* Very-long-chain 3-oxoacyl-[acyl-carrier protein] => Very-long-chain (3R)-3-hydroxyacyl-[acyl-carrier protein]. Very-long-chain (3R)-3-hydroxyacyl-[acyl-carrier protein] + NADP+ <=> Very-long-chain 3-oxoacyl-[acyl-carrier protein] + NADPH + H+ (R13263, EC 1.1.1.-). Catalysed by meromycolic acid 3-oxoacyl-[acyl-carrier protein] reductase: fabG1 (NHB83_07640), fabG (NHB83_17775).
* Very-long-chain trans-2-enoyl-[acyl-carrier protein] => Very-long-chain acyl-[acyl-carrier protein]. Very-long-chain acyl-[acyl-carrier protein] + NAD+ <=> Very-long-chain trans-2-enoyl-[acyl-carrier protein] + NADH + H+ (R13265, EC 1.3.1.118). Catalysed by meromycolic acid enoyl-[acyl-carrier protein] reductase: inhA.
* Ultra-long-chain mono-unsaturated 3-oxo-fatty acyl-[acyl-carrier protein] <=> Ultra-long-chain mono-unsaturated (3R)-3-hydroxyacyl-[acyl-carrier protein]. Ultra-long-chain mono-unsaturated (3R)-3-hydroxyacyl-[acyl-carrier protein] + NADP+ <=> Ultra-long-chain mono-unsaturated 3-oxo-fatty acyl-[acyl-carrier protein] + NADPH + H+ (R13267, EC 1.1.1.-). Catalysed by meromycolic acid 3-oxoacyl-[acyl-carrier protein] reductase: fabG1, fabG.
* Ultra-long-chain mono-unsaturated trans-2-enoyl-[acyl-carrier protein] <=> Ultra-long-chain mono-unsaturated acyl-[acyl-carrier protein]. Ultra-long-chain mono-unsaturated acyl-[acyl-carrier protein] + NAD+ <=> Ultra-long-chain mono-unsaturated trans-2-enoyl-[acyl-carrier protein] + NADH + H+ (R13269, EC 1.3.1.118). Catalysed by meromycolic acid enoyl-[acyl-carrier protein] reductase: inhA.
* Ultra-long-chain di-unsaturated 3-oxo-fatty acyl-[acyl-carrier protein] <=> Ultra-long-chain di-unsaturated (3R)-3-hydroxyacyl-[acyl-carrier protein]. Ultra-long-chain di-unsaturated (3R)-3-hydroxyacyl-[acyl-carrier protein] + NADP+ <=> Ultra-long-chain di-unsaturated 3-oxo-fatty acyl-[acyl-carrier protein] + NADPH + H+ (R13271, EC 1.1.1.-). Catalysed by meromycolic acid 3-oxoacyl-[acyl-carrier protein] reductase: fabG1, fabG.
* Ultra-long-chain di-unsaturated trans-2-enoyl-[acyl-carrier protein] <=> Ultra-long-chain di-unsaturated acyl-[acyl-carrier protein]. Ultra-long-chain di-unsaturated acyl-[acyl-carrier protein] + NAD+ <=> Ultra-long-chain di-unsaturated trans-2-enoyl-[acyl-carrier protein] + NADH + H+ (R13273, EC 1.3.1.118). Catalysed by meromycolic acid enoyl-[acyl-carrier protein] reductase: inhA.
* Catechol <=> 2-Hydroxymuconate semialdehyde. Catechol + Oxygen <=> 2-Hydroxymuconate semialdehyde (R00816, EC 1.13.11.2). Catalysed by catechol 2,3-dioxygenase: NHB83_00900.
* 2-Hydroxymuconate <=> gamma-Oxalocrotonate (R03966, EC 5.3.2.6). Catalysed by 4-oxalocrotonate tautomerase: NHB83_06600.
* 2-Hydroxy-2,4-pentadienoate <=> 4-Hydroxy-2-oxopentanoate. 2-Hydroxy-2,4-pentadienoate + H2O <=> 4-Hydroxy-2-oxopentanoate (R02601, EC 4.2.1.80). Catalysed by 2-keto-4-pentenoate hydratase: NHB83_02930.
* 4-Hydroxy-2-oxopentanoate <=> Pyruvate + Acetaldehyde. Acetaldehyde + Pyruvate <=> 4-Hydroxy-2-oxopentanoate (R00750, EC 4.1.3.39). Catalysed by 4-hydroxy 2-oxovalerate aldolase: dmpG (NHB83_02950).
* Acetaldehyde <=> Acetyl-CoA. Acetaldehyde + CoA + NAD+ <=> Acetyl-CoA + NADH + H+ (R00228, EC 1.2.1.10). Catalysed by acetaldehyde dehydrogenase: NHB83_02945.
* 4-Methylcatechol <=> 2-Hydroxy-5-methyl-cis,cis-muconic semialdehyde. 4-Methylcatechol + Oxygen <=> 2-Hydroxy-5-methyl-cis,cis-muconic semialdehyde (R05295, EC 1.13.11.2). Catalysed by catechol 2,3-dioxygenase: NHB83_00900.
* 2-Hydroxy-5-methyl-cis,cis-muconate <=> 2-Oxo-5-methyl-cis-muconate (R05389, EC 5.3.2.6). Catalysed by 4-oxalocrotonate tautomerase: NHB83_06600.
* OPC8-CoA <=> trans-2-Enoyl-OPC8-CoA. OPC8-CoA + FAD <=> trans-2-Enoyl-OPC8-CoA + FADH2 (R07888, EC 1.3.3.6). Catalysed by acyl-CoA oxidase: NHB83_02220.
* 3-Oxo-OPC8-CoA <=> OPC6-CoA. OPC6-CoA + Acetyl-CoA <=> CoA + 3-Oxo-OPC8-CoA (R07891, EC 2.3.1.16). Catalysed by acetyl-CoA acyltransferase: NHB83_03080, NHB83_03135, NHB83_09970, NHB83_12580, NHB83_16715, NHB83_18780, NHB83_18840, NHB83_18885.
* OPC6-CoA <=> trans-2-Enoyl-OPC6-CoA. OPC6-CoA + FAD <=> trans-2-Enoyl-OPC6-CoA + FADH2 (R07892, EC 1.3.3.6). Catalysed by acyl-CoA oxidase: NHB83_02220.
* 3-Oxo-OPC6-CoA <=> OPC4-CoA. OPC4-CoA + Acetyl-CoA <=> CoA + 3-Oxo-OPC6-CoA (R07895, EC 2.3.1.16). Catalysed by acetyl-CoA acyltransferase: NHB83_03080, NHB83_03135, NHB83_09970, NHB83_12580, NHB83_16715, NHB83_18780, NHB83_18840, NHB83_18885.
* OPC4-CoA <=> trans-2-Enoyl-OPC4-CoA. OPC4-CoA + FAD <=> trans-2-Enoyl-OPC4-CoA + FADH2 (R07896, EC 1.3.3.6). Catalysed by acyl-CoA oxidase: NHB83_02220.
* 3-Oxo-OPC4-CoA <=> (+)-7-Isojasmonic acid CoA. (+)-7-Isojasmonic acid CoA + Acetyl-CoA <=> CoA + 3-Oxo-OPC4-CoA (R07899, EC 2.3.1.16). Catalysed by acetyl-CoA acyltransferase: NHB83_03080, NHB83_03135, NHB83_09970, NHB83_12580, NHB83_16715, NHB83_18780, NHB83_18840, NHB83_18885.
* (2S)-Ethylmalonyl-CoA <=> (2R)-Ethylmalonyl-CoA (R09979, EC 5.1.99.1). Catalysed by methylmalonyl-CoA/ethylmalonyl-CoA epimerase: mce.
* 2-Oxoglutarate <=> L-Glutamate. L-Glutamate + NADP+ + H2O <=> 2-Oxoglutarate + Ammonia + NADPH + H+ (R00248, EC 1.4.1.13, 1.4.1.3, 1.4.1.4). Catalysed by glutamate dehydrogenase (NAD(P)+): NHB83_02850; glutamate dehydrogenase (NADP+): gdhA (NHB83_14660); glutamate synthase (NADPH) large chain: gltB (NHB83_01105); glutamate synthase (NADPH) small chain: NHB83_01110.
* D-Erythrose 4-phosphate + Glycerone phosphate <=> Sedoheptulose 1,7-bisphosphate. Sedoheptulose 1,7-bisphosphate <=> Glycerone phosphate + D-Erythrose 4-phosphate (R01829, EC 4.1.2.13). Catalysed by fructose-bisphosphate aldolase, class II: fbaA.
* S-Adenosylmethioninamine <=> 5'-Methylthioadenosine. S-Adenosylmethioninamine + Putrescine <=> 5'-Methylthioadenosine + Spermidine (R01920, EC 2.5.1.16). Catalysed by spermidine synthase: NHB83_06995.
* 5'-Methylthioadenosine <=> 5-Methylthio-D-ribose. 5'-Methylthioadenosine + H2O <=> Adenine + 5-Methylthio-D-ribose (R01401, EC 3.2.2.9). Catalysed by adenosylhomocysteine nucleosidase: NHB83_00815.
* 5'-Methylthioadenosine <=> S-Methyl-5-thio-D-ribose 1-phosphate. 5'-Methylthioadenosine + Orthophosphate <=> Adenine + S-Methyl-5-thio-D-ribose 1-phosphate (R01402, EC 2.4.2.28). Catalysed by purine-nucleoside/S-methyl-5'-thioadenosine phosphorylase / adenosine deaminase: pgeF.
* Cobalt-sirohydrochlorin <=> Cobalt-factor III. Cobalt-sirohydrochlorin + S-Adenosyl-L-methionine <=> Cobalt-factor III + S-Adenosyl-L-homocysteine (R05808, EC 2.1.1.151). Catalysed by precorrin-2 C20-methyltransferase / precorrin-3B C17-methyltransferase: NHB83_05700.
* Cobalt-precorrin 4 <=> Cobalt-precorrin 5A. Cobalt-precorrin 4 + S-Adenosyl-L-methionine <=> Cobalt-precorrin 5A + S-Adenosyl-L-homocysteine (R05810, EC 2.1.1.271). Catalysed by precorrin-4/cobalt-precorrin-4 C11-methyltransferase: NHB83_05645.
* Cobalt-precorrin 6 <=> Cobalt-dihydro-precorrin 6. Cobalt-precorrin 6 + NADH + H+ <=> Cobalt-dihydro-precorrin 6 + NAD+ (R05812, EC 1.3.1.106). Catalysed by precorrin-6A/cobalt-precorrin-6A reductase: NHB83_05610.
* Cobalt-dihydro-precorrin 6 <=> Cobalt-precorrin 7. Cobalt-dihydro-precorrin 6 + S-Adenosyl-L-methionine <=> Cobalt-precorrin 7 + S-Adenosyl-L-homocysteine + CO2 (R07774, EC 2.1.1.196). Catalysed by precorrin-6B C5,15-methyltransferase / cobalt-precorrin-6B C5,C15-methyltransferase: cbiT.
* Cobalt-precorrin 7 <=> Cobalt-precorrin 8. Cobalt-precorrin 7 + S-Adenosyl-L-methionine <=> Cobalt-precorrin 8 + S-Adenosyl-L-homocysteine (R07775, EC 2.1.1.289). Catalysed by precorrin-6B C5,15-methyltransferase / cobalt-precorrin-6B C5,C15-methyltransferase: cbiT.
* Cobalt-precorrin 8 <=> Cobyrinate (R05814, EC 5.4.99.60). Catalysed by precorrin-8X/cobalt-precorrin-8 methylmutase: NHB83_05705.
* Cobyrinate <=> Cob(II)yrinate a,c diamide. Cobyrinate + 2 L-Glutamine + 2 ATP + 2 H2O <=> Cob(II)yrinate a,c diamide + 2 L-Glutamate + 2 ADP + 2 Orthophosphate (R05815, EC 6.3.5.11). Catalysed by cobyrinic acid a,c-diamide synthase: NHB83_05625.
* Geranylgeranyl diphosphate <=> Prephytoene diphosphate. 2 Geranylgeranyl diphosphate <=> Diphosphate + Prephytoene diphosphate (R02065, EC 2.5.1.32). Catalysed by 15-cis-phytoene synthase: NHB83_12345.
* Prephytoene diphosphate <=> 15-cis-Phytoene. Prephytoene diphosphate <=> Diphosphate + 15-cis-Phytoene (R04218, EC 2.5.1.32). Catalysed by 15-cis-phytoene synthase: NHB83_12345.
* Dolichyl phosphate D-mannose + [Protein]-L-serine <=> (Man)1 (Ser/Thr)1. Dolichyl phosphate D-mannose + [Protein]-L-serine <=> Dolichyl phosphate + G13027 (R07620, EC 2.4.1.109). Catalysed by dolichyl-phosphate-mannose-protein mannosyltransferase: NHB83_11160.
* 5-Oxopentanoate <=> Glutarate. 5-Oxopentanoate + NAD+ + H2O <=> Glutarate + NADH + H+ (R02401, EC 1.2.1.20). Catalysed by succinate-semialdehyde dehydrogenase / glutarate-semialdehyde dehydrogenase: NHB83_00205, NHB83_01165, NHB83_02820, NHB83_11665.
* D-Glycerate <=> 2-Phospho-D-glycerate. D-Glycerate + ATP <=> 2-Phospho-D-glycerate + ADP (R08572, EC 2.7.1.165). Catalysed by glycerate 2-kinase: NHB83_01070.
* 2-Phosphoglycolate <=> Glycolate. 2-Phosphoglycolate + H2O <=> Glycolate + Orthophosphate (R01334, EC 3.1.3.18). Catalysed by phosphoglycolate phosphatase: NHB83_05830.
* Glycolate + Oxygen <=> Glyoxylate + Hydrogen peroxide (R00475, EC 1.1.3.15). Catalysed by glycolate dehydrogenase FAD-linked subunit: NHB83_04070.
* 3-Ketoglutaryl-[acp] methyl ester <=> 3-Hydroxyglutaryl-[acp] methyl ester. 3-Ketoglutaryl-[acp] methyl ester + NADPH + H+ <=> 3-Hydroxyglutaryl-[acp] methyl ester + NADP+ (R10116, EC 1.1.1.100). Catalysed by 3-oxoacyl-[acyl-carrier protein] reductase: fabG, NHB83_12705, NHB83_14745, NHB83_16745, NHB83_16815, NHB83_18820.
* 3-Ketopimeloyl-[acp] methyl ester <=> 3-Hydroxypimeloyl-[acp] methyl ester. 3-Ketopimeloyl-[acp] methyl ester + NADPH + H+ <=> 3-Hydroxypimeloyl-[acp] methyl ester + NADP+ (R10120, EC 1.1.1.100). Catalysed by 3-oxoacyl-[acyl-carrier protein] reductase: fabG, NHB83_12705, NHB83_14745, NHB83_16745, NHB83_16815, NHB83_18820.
------------------------------------------------------------
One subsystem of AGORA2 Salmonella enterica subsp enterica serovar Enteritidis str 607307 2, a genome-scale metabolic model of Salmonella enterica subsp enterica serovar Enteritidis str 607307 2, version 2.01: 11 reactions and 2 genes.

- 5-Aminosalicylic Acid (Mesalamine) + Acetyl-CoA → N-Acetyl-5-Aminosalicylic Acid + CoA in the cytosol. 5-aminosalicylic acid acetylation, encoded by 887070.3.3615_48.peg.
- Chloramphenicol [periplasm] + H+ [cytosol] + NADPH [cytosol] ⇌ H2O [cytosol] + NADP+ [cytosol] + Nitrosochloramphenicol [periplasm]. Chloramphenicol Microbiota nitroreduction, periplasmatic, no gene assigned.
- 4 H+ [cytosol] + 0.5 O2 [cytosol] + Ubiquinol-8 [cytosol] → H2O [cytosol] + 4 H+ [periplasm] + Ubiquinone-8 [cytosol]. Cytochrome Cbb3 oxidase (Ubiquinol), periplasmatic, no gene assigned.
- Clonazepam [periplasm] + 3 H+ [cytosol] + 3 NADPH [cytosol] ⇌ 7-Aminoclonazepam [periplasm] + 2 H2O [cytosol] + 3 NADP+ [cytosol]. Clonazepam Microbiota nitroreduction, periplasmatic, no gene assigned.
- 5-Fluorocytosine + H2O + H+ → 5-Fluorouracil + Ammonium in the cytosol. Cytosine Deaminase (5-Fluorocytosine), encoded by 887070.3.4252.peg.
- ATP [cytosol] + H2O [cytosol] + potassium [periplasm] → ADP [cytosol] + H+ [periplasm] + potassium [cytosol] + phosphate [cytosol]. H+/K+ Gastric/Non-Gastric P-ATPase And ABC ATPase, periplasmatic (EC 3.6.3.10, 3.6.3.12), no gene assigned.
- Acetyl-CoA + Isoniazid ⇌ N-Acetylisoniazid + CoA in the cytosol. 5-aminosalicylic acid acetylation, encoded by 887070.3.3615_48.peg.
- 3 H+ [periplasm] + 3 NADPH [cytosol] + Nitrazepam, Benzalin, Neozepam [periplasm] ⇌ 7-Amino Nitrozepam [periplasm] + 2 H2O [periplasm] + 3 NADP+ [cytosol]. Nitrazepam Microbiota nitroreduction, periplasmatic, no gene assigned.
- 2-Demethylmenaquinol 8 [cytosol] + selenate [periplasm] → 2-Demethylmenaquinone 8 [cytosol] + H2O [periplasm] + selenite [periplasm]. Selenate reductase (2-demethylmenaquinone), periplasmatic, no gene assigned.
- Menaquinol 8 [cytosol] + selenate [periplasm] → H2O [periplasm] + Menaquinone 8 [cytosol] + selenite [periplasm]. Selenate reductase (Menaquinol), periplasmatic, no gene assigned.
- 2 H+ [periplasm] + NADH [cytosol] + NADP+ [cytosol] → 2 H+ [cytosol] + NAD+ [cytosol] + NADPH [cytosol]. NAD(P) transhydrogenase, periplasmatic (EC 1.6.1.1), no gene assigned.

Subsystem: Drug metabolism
------------------------------------------------------------
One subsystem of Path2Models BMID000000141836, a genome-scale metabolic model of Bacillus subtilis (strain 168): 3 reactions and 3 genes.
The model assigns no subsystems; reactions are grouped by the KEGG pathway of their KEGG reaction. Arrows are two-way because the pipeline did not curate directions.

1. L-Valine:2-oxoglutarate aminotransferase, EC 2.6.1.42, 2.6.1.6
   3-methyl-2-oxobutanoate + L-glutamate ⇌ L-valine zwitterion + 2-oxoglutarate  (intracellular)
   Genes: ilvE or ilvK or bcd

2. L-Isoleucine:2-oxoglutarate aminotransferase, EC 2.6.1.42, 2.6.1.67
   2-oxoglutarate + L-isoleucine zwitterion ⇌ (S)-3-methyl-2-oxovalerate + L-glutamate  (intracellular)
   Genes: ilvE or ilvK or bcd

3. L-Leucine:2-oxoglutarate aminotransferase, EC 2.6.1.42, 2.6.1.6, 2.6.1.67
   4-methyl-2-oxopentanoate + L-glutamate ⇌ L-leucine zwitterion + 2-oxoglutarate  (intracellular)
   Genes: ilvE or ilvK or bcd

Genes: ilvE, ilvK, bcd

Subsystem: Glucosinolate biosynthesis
------------------------------------------------------------
### Exercise directions
In the listing above, locate the line with "2-oxoglutarate + L-isoleucine" and the line with "3. L-Leucine:2-oxoglutarate aminotransferase, EC", then extract exactly those lines and every line between them, and nothing more.

### Answer to this exercise
   2-oxoglutarate + L-isoleucine zwitterion ⇌ (S)-3-methyl-2-oxovalerate + L-glutamate  (intracellular)
   Genes: ilvE or ilvK or bcd

3. L-Leucine:2-oxoglutarate aminotransferase, EC 2.6.1.42, 2.6.1.6, 2.6.1.67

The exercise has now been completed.